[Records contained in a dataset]
-*-

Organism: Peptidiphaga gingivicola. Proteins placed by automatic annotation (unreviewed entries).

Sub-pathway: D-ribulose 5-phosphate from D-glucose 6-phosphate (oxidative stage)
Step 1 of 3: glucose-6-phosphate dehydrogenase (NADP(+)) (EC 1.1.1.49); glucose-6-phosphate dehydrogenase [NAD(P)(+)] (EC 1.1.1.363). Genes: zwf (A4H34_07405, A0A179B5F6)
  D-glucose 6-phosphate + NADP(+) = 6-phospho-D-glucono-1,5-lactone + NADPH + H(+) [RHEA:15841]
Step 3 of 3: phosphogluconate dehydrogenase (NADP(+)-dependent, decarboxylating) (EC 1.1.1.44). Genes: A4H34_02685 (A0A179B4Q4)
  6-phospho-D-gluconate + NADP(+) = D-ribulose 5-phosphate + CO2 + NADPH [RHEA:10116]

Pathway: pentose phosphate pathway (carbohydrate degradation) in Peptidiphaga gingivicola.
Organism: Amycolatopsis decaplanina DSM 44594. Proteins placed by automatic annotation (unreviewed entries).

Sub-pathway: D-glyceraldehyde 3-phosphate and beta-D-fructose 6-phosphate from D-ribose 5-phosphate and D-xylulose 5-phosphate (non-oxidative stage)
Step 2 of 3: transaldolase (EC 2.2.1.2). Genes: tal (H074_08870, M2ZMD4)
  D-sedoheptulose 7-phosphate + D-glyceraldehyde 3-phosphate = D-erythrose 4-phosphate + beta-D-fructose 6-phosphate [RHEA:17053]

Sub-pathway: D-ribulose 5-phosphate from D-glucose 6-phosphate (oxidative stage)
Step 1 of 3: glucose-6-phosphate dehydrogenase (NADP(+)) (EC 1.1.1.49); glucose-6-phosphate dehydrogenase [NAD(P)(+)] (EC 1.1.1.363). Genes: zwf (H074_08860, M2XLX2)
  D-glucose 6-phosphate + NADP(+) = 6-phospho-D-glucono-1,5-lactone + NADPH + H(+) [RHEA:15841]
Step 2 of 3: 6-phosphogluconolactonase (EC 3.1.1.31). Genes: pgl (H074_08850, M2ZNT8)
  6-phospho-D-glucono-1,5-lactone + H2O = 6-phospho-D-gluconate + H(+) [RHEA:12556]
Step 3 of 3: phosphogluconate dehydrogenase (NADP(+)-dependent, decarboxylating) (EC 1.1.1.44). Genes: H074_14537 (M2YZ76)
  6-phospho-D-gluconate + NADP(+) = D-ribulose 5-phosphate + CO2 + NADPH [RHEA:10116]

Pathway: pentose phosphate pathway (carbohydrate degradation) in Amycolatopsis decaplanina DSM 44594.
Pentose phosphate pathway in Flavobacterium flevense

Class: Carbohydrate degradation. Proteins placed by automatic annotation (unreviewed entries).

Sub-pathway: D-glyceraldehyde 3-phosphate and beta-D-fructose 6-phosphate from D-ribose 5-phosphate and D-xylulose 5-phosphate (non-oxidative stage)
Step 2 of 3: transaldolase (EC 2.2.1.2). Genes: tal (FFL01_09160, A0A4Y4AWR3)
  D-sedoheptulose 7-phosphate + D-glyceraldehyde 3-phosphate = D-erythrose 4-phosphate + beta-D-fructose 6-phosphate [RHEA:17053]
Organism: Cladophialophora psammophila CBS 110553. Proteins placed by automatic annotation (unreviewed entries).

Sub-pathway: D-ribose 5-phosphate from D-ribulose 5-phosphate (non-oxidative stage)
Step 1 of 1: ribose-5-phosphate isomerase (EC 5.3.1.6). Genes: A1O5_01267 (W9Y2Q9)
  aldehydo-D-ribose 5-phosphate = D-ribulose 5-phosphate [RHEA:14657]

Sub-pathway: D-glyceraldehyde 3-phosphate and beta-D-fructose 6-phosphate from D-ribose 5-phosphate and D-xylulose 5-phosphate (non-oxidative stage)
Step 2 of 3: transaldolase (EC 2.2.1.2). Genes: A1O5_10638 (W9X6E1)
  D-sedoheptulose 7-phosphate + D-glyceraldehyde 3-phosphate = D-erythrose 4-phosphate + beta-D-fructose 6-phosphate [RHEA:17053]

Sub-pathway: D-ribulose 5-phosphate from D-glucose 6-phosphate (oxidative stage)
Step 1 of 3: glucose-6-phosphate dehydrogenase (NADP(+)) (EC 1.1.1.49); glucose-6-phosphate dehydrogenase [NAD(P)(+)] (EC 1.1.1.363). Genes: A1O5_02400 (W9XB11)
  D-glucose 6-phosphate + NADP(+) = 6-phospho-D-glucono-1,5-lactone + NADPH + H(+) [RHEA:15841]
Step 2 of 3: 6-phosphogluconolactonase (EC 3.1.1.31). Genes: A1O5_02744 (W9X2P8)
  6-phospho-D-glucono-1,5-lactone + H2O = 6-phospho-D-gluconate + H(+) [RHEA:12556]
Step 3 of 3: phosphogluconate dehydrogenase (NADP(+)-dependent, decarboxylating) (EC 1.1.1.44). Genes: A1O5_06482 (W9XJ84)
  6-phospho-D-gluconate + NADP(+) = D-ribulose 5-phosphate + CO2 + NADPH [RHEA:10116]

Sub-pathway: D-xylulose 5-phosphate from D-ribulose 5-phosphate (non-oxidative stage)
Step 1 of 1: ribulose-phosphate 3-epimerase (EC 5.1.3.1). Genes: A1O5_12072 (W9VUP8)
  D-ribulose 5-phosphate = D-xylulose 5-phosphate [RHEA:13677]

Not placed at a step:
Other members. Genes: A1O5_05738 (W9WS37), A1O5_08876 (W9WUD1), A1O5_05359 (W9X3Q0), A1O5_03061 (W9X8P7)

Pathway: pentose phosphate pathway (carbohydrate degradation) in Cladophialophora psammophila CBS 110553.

-*-

Exact repetition of every record is required.

Organism: Peptidiphaga gingivicola. Proteins placed by automatic annotation (unreviewed entries).

Sub-pathway: D-ribulose 5-phosphate from D-glucose 6-phosphate (oxidative stage)
Step 1 of 3: glucose-6-phosphate dehydrogenase (NADP(+)) (EC 1.1.1.49); glucose-6-phosphate dehydrogenase [NAD(P)(+)] (EC 1.1.1.363). Genes: zwf (A4H34_07405, A0A179B5F6)
  D-glucose 6-phosphate + NADP(+) = 6-phospho-D-glucono-1,5-lactone + NADPH + H(+) [RHEA:15841]
Step 3 of 3: phosphogluconate dehydrogenase (NADP(+)-dependent, decarboxylating) (EC 1.1.1.44). Genes: A4H34_02685 (A0A179B4Q4)
  6-phospho-D-gluconate + NADP(+) = D-ribulose 5-phosphate + CO2 + NADPH [RHEA:10116]

Pathway: pentose phosphate pathway (carbohydrate degradation) in Peptidiphaga gingivicola.
Organism: Amycolatopsis decaplanina DSM 44594. Proteins placed by automatic annotation (unreviewed entries).

Sub-pathway: D-glyceraldehyde 3-phosphate and beta-D-fructose 6-phosphate from D-ribose 5-phosphate and D-xylulose 5-phosphate (non-oxidative stage)
Step 2 of 3: transaldolase (EC 2.2.1.2). Genes: tal (H074_08870, M2ZMD4)
  D-sedoheptulose 7-phosphate + D-glyceraldehyde 3-phosphate = D-erythrose 4-phosphate + beta-D-fructose 6-phosphate [RHEA:17053]

Sub-pathway: D-ribulose 5-phosphate from D-glucose 6-phosphate (oxidative stage)
Step 1 of 3: glucose-6-phosphate dehydrogenase (NADP(+)) (EC 1.1.1.49); glucose-6-phosphate dehydrogenase [NAD(P)(+)] (EC 1.1.1.363). Genes: zwf (H074_08860, M2XLX2)
  D-glucose 6-phosphate + NADP(+) = 6-phospho-D-glucono-1,5-lactone + NADPH + H(+) [RHEA:15841]
Step 2 of 3: 6-phosphogluconolactonase (EC 3.1.1.31). Genes: pgl (H074_08850, M2ZNT8)
  6-phospho-D-glucono-1,5-lactone + H2O = 6-phospho-D-gluconate + H(+) [RHEA:12556]
Step 3 of 3: phosphogluconate dehydrogenase (NADP(+)-dependent, decarboxylating) (EC 1.1.1.44). Genes: H074_14537 (M2YZ76)
  6-phospho-D-gluconate + NADP(+) = D-ribulose 5-phosphate + CO2 + NADPH [RHEA:10116]

Pathway: pentose phosphate pathway (carbohydrate degradation) in Amycolatopsis decaplanina DSM 44594.
Pentose phosphate pathway in Flavobacterium flevense

Class: Carbohydrate degradation. Proteins placed by automatic annotation (unreviewed entries).

Sub-pathway: D-glyceraldehyde 3-phosphate and beta-D-fructose 6-phosphate from D-ribose 5-phosphate and D-xylulose 5-phosphate (non-oxidative stage)
Step 2 of 3: transaldolase (EC 2.2.1.2). Genes: tal (FFL01_09160, A0A4Y4AWR3)
  D-sedoheptulose 7-phosphate + D-glyceraldehyde 3-phosphate = D-erythrose 4-phosphate + beta-D-fructose 6-phosphate [RHEA:17053]
Organism: Cladophialophora psammophila CBS 110553. Proteins placed by automatic annotation (unreviewed entries).

Sub-pathway: D-ribose 5-phosphate from D-ribulose 5-phosphate (non-oxidative stage)
Step 1 of 1: ribose-5-phosphate isomerase (EC 5.3.1.6). Genes: A1O5_01267 (W9Y2Q9)
  aldehydo-D-ribose 5-phosphate = D-ribulose 5-phosphate [RHEA:14657]

Sub-pathway: D-glyceraldehyde 3-phosphate and beta-D-fructose 6-phosphate from D-ribose 5-phosphate and D-xylulose 5-phosphate (non-oxidative stage)
Step 2 of 3: transaldolase (EC 2.2.1.2). Genes: A1O5_10638 (W9X6E1)
  D-sedoheptulose 7-phosphate + D-glyceraldehyde 3-phosphate = D-erythrose 4-phosphate + beta-D-fructose 6-phosphate [RHEA:17053]

Sub-pathway: D-ribulose 5-phosphate from D-glucose 6-phosphate (oxidative stage)
Step 1 of 3: glucose-6-phosphate dehydrogenase (NADP(+)) (EC 1.1.1.49); glucose-6-phosphate dehydrogenase [NAD(P)(+)] (EC 1.1.1.363). Genes: A1O5_02400 (W9XB11)
  D-glucose 6-phosphate + NADP(+) = 6-phospho-D-glucono-1,5-lactone + NADPH + H(+) [RHEA:15841]
Step 2 of 3: 6-phosphogluconolactonase (EC 3.1.1.31). Genes: A1O5_02744 (W9X2P8)
  6-phospho-D-glucono-1,5-lactone + H2O = 6-phospho-D-gluconate + H(+) [RHEA:12556]
Step 3 of 3: phosphogluconate dehydrogenase (NADP(+)-dependent, decarboxylating) (EC 1.1.1.44). Genes: A1O5_06482 (W9XJ84)
  6-phospho-D-gluconate + NADP(+) = D-ribulose 5-phosphate + CO2 + NADPH [RHEA:10116]

Sub-pathway: D-xylulose 5-phosphate from D-ribulose 5-phosphate (non-oxidative stage)
Step 1 of 1: ribulose-phosphate 3-epimerase (EC 5.1.3.1). Genes: A1O5_12072 (W9VUP8)
  D-ribulose 5-phosphate = D-xylulose 5-phosphate [RHEA:13677]

Not placed at a step:
Other members. Genes: A1O5_05738 (W9WS37), A1O5_08876 (W9WUD1), A1O5_05359 (W9X3Q0), A1O5_03061 (W9X8P7)

Pathway: pentose phosphate pathway (carbohydrate degradation) in Cladophialophora psammophila CBS 110553.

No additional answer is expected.